夫妻倆獨處靜室,沒有人說話。若未央只是面向牆壁躺在牀上心裡不斷思索着眼下的情形,林巧珍則獨自坐在椅子裡呆呆出神,心裡也不知在想什麼。
過了應該很久,有人來請兩人出去吃飯。若未央從牀上起來,夫妻倆對視一眼,但很快就都錯開了眼光。
晚飯時,胡元峰的言語中頗多試探,不外乎是對若未央的來歷非常的好奇。可憑這些老實人,又怎麼可能套的出若未央的話?
晚上,林巧珍給若未央按摩着腰間的傷患,緩緩問:“常然!你以前也是熊將軍軍隊裡的人,你見過胡大哥他們說的那個若未央嗎……?”
若未央聽了微微皺眉,沉吟着道:“我早說過了,當年在軍中我只是個小軍官,連熊將軍都沒見過幾面。至於那位若……若公子,我雖然也聽說過,可根本見不到人家的……”
“那白天的時候胡大哥說當年皇帝是故意用若公子的死藉機殺熊將軍,你認爲是不是這樣?”
“這……,哎!我當年就是個小軍官,這些又皇帝,又大將軍,還有什麼江湖高人這麼複雜的事,你問我哪知道呢……?”
說着,若未央翻身坐起來,輕輕握住林巧珍雙手:“巧珍!咱們不過就只是這世上再普通不過的小夫妻,那些天大的事,咱們管不了,也顧不上!這江山姓什麼都一樣,百姓的日子都是照過,你何必去操那心呢?”

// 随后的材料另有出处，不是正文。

Peptide metabolism in Escherichia coli O113 H21 str CL 3
Subsystem of AGORA2 Escherichia coli O113 H21 str CL 3, a genome-scale metabolic model of Escherichia coli O113 H21 str CL 3, version 2.01. It holds 18 reactions and 8 genes.

reaction | equation | compartment | EC | gene rule | PMID
ALAASP1c: Hydrolysis of L-alanyl-L-aspartate | L-alanyl-L-aspartate + H2O <-> L-alanine + L-aspartate | cytosol | 3.4.11.23 | KEM_RS0104360 or KEM_RS0123780 or KEM_RS0119425 or KEM_RS0104880 or KEM_RS0105435 or KEM_RS0110095 or KEM_RS0102500 or (KEM_RS0110095 or KEM_RS0124000) | -
ALAGLN1c: Hydrolysis of L-alanyl-L-glutamine | L-alanyl-L-glutamine + H2O <-> L-alanine + L-glutamine | cytosol | 3.4.11.23 | KEM_RS0104360 or KEM_RS0123780 or KEM_RS0119425 or KEM_RS0104880 or KEM_RS0105435 or KEM_RS0110095 or KEM_RS0102500 or (KEM_RS0110095 or KEM_RS0124000) | -
ALAGLU1c: Hydrolysis of L-alanyl-L-glutamate | L-alanyl-L-glutamate + H2O <-> L-alanine + L-glutamate | cytosol | 3.4.11.23 | KEM_RS0104360 or KEM_RS0123780 or KEM_RS0119425 or KEM_RS0104880 or KEM_RS0105435 or KEM_RS0110095 or KEM_RS0102500 or (KEM_RS0110095 or KEM_RS0124000) | -
ALAGLY1c: Hydrolysis of L-alanylglycine | L-alanylglycine + H2O <-> L-alanine + Glycine | cytosol | 3.4.11.23 | KEM_RS0104360 or KEM_RS0123780 or KEM_RS0119425 or KEM_RS0104880 or KEM_RS0105435 or KEM_RS0110095 or KEM_RS0102500 or (KEM_RS0110095 or KEM_RS0124000) | -
ALAHIS1c: Hydrolysis of L-alanyl-L-histidine | L-alanyl-L-histidine + H2O <-> L-alanine + L-histidine | cytosol | 3.4.11.23 | KEM_RS0104360 or KEM_RS0123780 or KEM_RS0119425 or KEM_RS0104880 or KEM_RS0105435 or KEM_RS0110095 or KEM_RS0102500 or (KEM_RS0110095 or KEM_RS0124000) | -
ALALEU1c: Hydrolysis of L-alanyl-L-leucine | L-alanyl-L-leucine + H2O <-> L-alanine + L-leucine | cytosol | 3.4.11.23 | KEM_RS0104360 or KEM_RS0123780 or KEM_RS0119425 or KEM_RS0104880 or KEM_RS0105435 or KEM_RS0110095 or KEM_RS0102500 or (KEM_RS0110095 or KEM_RS0124000) | -
ALATHR1c: Hydrolysis of L-alanyl-L-threonine | L-alanyl-L-threonine + H2O <-> L-alanine + L-threonine | cytosol | 3.4.11.23 | KEM_RS0104360 or KEM_RS0123780 or KEM_RS0119425 or KEM_RS0104880 or KEM_RS0105435 or KEM_RS0110095 or KEM_RS0102500 or (KEM_RS0110095 or KEM_RS0124000) | -
METALA1c: Hydrolysis of L-methionyl-L-alanine | H2O + L-methionyl-L-alanine <-> L-alanine + L-methionine | cytosol | 3.4.11.23 | KEM_RS0104360 or KEM_RS0123780 or KEM_RS0119425 or KEM_RS0104880 or KEM_RS0105435 or KEM_RS0110095 or KEM_RS0102500 or (KEM_RS0110095 or KEM_RS0124000) | -
GLYMET1c: Hydrolysis of Glycyl-L-methionine | Glycyl-L-methionine + H2O <-> Glycine + L-methionine | cytosol | 3.4.11.23 | KEM_RS0104360 or KEM_RS0123780 or KEM_RS0119425 or KEM_RS0104880 or KEM_RS0105435 or KEM_RS0110095 or KEM_RS0102500 or (KEM_RS0110095 or KEM_RS0124000) | -
GLYASN1c: Hydrolysis of Glycyl-L-asparagine | Glycyl-L-asparagine + H2O <-> L-asparagine + Glycine | cytosol | 3.4.11.23 | KEM_RS0104360 or KEM_RS0123780 or KEM_RS0119425 or KEM_RS0104880 or KEM_RS0105435 or KEM_RS0110095 or KEM_RS0102500 or (KEM_RS0110095 or KEM_RS0124000) | -
GLYASP1c: Hydrolysis of Glycyl-L-aspartate | Glycyl-L-aspartate + H2O <-> L-aspartate + Glycine | cytosol | 3.4.11.23 | KEM_RS0104360 or KEM_RS0123780 or KEM_RS0119425 or KEM_RS0104880 or KEM_RS0105435 or KEM_RS0110095 or KEM_RS0102500 or (KEM_RS0124000 or KEM_RS0110095) | -
GLYGLN1c: Hydrolysis of Glycyl-L-glutamine | Glycyl-L-glutamine + H2O <-> L-glutamine + Glycine | cytosol | 3.4.11.23 | KEM_RS0104360 or KEM_RS0123780 or KEM_RS0119425 or KEM_RS0104880 or KEM_RS0105435 or KEM_RS0110095 or KEM_RS0102500 or (KEM_RS0110095 or KEM_RS0124000) | -
GLYGLU1c: Hydrolysis of Glycyl-L-glutamate | Glycyl-L-glutamate + H2O <-> L-glutamate + Glycine | cytosol | 3.4.11.23 | KEM_RS0104360 or KEM_RS0123780 or KEM_RS0119425 or KEM_RS0104880 or KEM_RS0105435 or KEM_RS0110095 or KEM_RS0102500 or (KEM_RS0124000 or KEM_RS0110095) | -
GLYLEUHYDROc: Hydrolysis of Glycylleucine | Glycylleucine + H2O <-> Glycine + L-leucine | cytosol | 3.4.11.2 | KEM_RS0104360 or KEM_RS0123780 or KEM_RS0119425 or KEM_RS0104880 or KEM_RS0105435 or KEM_RS0110095 or KEM_RS0102500 or (KEM_RS0110095 or KEM_RS0124000) | -
GLYPHEHYc: Hydrolysis of Glycylphenylalanine | Glycylphenylalanine + H2O <-> Glycine + L-phenylalanine | cytosol | 3.4.11.2 | KEM_RS0104360 or KEM_RS0123780 or KEM_RS0119425 or KEM_RS0104880 or KEM_RS0105435 or KEM_RS0110095 or KEM_RS0102500 or (KEM_RS0110095 or KEM_RS0124000) | -
GLYPROPRO1c: Hydrolysis of Prolylglycine | Glycylproline + H2O <-> Glycine + L-proline | cytosol | 3.4.13.18 | KEM_RS0104360 or KEM_RS0123780 or KEM_RS0119425 or KEM_RS0104880 or KEM_RS0105435 or KEM_RS0110095 or KEM_RS0102500 or (KEM_RS0110095 or KEM_RS0124000) | -
GLYTYR1c: Hydrolysis of Glycyl-L-tyrosine | Glycyl-L-tyrosine + H2O <-> Glycine + L-tyrosine | cytosol | 3.4.11.23 | KEM_RS0104360 or KEM_RS0123780 or KEM_RS0119425 or KEM_RS0104880 or KEM_RS0105435 or KEM_RS0110095 or KEM_RS0102500 or (KEM_RS0110095 or KEM_RS0124000) | -
AMPTASEGC: Gly-Cys aminopeptidase | Gly-Cys + H2O -> L-cysteine + Glycine | cytosol | - | KEM_RS0104360 or KEM_RS0123780 or KEM_RS0119425 or KEM_RS0104880 or KEM_RS0105435 or KEM_RS0110095 or KEM_RS0102500 or (KEM_RS0110095 or KEM_RS0124000) | -

Genes: KEM_RS0104360, KEM_RS0123780, KEM_RS0119425, KEM_RS0104880, KEM_RS0105435, KEM_RS0110095, KEM_RS0102500, KEM_RS0124000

深深看着他,林巧珍苦笑聲道:“我只是個很平凡的女子,我不懂什麼天下大事,也不懂什麼江湖朝廷。但我知道,我的丈夫不開心!我可以不去想江山姓什麼,甚至可以不去想自己的丈夫曾經到底是個怎麼樣的人。我只知道我愛他,這已經足夠了!可是每天看着你心事重重,聽到點什麼事就會發愁很久,你讓我怎麼能不操心呢……”
若未央聽了悠悠垂頭,心知妻子其實已經可以想到,半晌苦笑道:“我一直想忘掉一切,因爲我自認爲已經把所有該做的事都做完了!甚至如今武功也一點都沒有了,我只想以後能平平靜靜的過日子。可是我沒想到,一切來得那麼突然。村子沒了,我們連個安身的地方都找不到……”
“所以你想留在這裡?因爲他們想讓你教他們可以報仇的武功,所以至少可以有一段日子這裡是安全的?”
若未央苦笑點頭:“我聽胡元峰說江北武林已經全被武林盟控制,就已經打消了進關的念頭。因爲一旦被人發現我的行蹤,無論江湖還是朝廷,都絕對不會放過我。如果只是我自己一個人,本來我沒什麼可怕的,但我怎麼能讓你有危險?所以現在看來,也只有這個地方纔是最安全的。無論明軍還是韃子都打不到這,武林盟也不會把剩下這二十來個長白劍派弟子放在眼裡!”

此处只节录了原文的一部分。